Ночью со стороны может показаться — пожар на току. Пламя полыхает, в дымной красноватой мгле люди мечутся. Суета, неразбериха…
Но это только со стороны. В самом же деле на току молотят хлеб. Круговина расчищенной, утрамбованной земли освещена кострами да керосиновыми фонарями «летучая мышь». И все здесь идет своим чередом, без лишней суматохи. Каждый знает свое место и свою работу.
Ванька-шалопут гоняет по кругу быков. Сидит на крестовине и щелкает длиннющим бичом. У него это здорово получается, быки его слушают. Я попробовал — не то! Усталые в усмерть животные еле волокут ноги, а то и вовсе останавливаются. И вроде бичом владею не хуже Ваньки…
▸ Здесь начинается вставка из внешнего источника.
# RNA 2',3'-cyclic phosphatase activity

Organism: Dictyostelium discoideum
Source: Gene Ontology annotations
Aspect: molecular function
Evidence codes: IBA biological aspect of ancestor

Catalysis of the reaction: a 3'-end 2',3'-cyclophospho-ribonucleotide-RNA + 2 H2O = a 3'-end ribonucleotide-RNA + phosphate + H+.

Genes annotated directly (1):
- DDB_G0289461 (endonuclease/exonuclease/phosphatase domain-containing protein): enables, IBA

Identifier: GO:0160272
Parent terms: is a phosphatase activity; is a catalytic activity, acting on RNA
microRNA set: intracellular potassium ion homeostasis (GO:0030007)
Species: Rattus norvegicus
Database: miEAA, GO Annotations indirect mature

microRNAs (1):
- rno-miR-30c-5p
RBM27
Homo sapiens, miEAA, NPInter mature

microRNAs (79):
hsa-miR-103a-2-5p, hsa-miR-1224-3p, hsa-miR-1226-3p, hsa-miR-1248, hsa-miR-127-3p, hsa-miR-1279, hsa-miR-129-2-3p, hsa-miR-134-5p, hsa-miR-137-3p, hsa-miR-138-2-3p, hsa-miR-142-3p, hsa-miR-149-3p, hsa-miR-151a-3p, hsa-miR-15b-5p, hsa-miR-16-2-3p, hsa-miR-186-3p, hsa-miR-195-3p, hsa-miR-200b-3p, hsa-miR-200c-3p, hsa-miR-2054, hsa-miR-2116-3p, hsa-miR-22-3p, hsa-miR-24-2-5p, hsa-miR-25-3p, hsa-miR-26b-3p,
hsa-miR-29b-1-5p, hsa-miR-3118, hsa-miR-3148, hsa-miR-3161, hsa-miR-3163, hsa-miR-32-3p, hsa-miR-320a-3p, hsa-miR-320b, hsa-miR-320c, hsa-miR-320d, hsa-miR-320e, hsa-miR-338-3p, hsa-miR-363-3p, hsa-miR-367-3p, hsa-miR-369-3p, hsa-miR-380-3p, hsa-miR-382-3p, hsa-miR-4268, hsa-miR-4282, hsa-miR-4284, hsa-miR-429, hsa-miR-4299, hsa-miR-452-3p, hsa-miR-491-3p, hsa-miR-499a-3p,
hsa-miR-500a-3p, hsa-miR-505-3p, hsa-miR-508-3p, hsa-miR-513a-3p, hsa-miR-548a-5p, hsa-miR-548b-3p, hsa-miR-548c-3p, hsa-miR-548d-3p, hsa-miR-548h-5p, hsa-miR-548i, hsa-miR-548j-5p, hsa-miR-548w, hsa-miR-559, hsa-miR-577, hsa-miR-581, hsa-miR-583, hsa-miR-587, hsa-miR-590-3p, hsa-miR-617, hsa-miR-629-3p, hsa-miR-653-5p, hsa-miR-655-3p, hsa-miR-7-1-3p, hsa-miR-7-2-3p, hsa-miR-764,
hsa-miR-892a, hsa-miR-9-3p, hsa-miR-92a-1-5p, hsa-miR-92b-3p
ATPase activity, coupled to transmembrane movement of ions, phosphorylative mechanism (GO:0015662)
Caenorhabditis elegans, WormEnrichr library Coexpression Predicted GO Molecular Function 2018

Set type: genes predicted for the term from their co-expression with genes already linked to it

Genes (160):
unc-82, twk-8, B0303.11, gcp-2.1, asb-2, abt-4, dapk-1, abts-3, eelo-2, ace-2, aco-2, pgp-12, gap-1, nhl-1, uso-1, egl-15, Y16B4A.2, C04E12.4, mop-25.1, mxl-3, eef-1A.2, C14H10.3, abt-2, bar-1, pan-1,
bcat-1, mct-3, exc-15, plc-1, haf-9, nhx-2, best-14, camt-1, ipgm-1, unc-103, kcc-1, alh-3, cept-1, klp-4, dhcr-24, vha-6, pde-6, gck-3, hif-1, tax-6, elo-3, vha-16, aldo-1, fard-1, pezo-1,
itr-1, gldc-1, pcp-1, F22E12.1, saeg-1, ketn-1, F56F10.1, pept-3, sqd-1, C18B2.5, vha-12, myrf-1, pcp-3, csq-1, pgp-10, unc-54, glt-1, unc-53, bli-3, tbc-14, tat-2, AC3.5, myo-3, K02F3.2, nkb-3,
kin-2, unc-89, mgl-2, hda-4, vab-10, unc-13, daf-12, mca-3, nuo-5, unc-9, nkb-1, alh-6, lgc-50, slc-36.2, nhr-85, haf-4, trak-1, vha-5, pcp-2, Y70G10A.3, egl-19, tub-2, unc-15, ptc-3, tom-1,
nhx-8, dlk-1, fshr-1, kcc-2, unc-68, gon-2, dnbp-1, cpna-1, inx-16, gon-1, nep-2, unc-36, ctsa-2, eat-17, pept-1, zyx-1, eat-6, prdh-1, gbb-1, kdin-1, gfm-1, vha-11, lin-14, sma-5, apy-1,
Y47G6A.5, pde-4, lrp-1, mct-4, Y32F6A.4, unc-116, unc-22, sdha-1, sma-10, eps-8, mup-2, azin-1, F21D12.3, R07E3.1, mrp-2, pitp-1, tnt-2, tmc-1, dpyd-1, gly-5, Y32F6B.1, gcst-1, got-1.2, ctsa-3.1, ZC190.4,
cpz-2, tpa-1, mrp-1, lev-11, ZC434.9, pgp-3, him-4, par-1, mbl-1, T16G12.1
# calcium ion transmembrane transport via high voltage-gated calcium channel (GO:0061577)

Organism: Homo sapiens
Source: miEAA, GO Annotations indirect mature

microRNAs (59):
- hsa-miR-1-3p
- hsa-miR-103a-3p
- hsa-miR-133a-3p
- hsa-miR-1343-5p
- hsa-miR-16-5p
- hsa-miR-185-3p
- hsa-miR-196b-5p
- hsa-miR-204-5p
- hsa-miR-208a-3p
- hsa-miR-208b-3p
- hsa-miR-211-5p
- hsa-miR-2110
- hsa-miR-29a-3p
- hsa-miR-3147
- hsa-miR-3150a-3p
- hsa-miR-3175
- hsa-miR-335-5p
- hsa-miR-34a-5p
- hsa-miR-3938
- hsa-miR-4270
- hsa-miR-4283
- hsa-miR-4300
- hsa-miR-4425
- hsa-miR-4441
- hsa-miR-4446-5p
- hsa-miR-4487
- hsa-miR-4489
- hsa-miR-4492
- hsa-miR-4498
- hsa-miR-4505
- hsa-miR-450a-2-3p
- hsa-miR-4642
- hsa-miR-4720-5p
- hsa-miR-4731-3p
- hsa-miR-4731-5p
- hsa-miR-4755-5p
- hsa-miR-4780
- hsa-miR-4799-3p
- hsa-miR-4801
- hsa-miR-5001-5p
- hsa-miR-5006-3p
- hsa-miR-5588-5p
- hsa-miR-5591-5p
- hsa-miR-5787
- hsa-miR-623
- hsa-miR-6726-5p
- hsa-miR-6754-5p
- hsa-miR-6763-5p
- hsa-miR-6778-5p
- hsa-miR-6780b-3p
- hsa-miR-6791-5p
- hsa-miR-6810-5p
- hsa-miR-6814-5p
- hsa-miR-6825-5p
- hsa-miR-6857-5p
- hsa-miR-7106-5p
- hsa-miR-762
- hsa-miR-920
- hsa-miR-939-5p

— Эх ты, поет! — издевается Шалопут. — Материться не умеешь! Стишками своими хвастал, а материться не научился! Чихали быки на твой бич, они тока матерков боятся!.. Вот, гляди!..
Он начинает загибать по-взрослому такие кудрявые маты, что быки сразу оживляются, словно бы даже веселеют и наддают ходу.
Но главная-то работа не здесь, а там, около молотилки. Молотилка стоит посредине тока — огромное и нелепое сооружение на больших колесах, собранное из досок, жести, зубчатых шестеренок, шкивов, решет-грохотов, валиков, барабана и прочих премудростей. Она грохочет так, что не услышишь не только рядом стоящего соседа, но и собственного голоса.
Впрочем, переговариваться здесь некогда. Молотилка, когда она работает, неутомима и беспощадна. Человека три самых крепких мужиков только успевают подавать снизу пшеничные снопы на самую верхотуру — на полок. Снопы — эти мужички с ноготки в дубленых, перетянутых опоясками полушубках скачут акробатами (видел таких в кино), взлетают на четырехметровую высоту, там их ловит стоящая на полке женщина, разрезает ножом пояса, распускает колосья веером и подает главному лицу на молотилке — барабанщику. А тот уже нужными порциями пускает колосья в барабан, в его гулкую ненасытную утробу. Барабан сытно рычит, перетирая стальными зубьями колосья, вымолачивая зерно, но лишь на секунду замешкайся — и вся молотилка начнет скрежетать вхолостую, подвывать зубчатыми валиками, биться пустыми решетами: Давай! Давай! Давай! Давай!
— Подава-ай!! — не своим голосом ревет сверху Федор Михайлович, барабанщик.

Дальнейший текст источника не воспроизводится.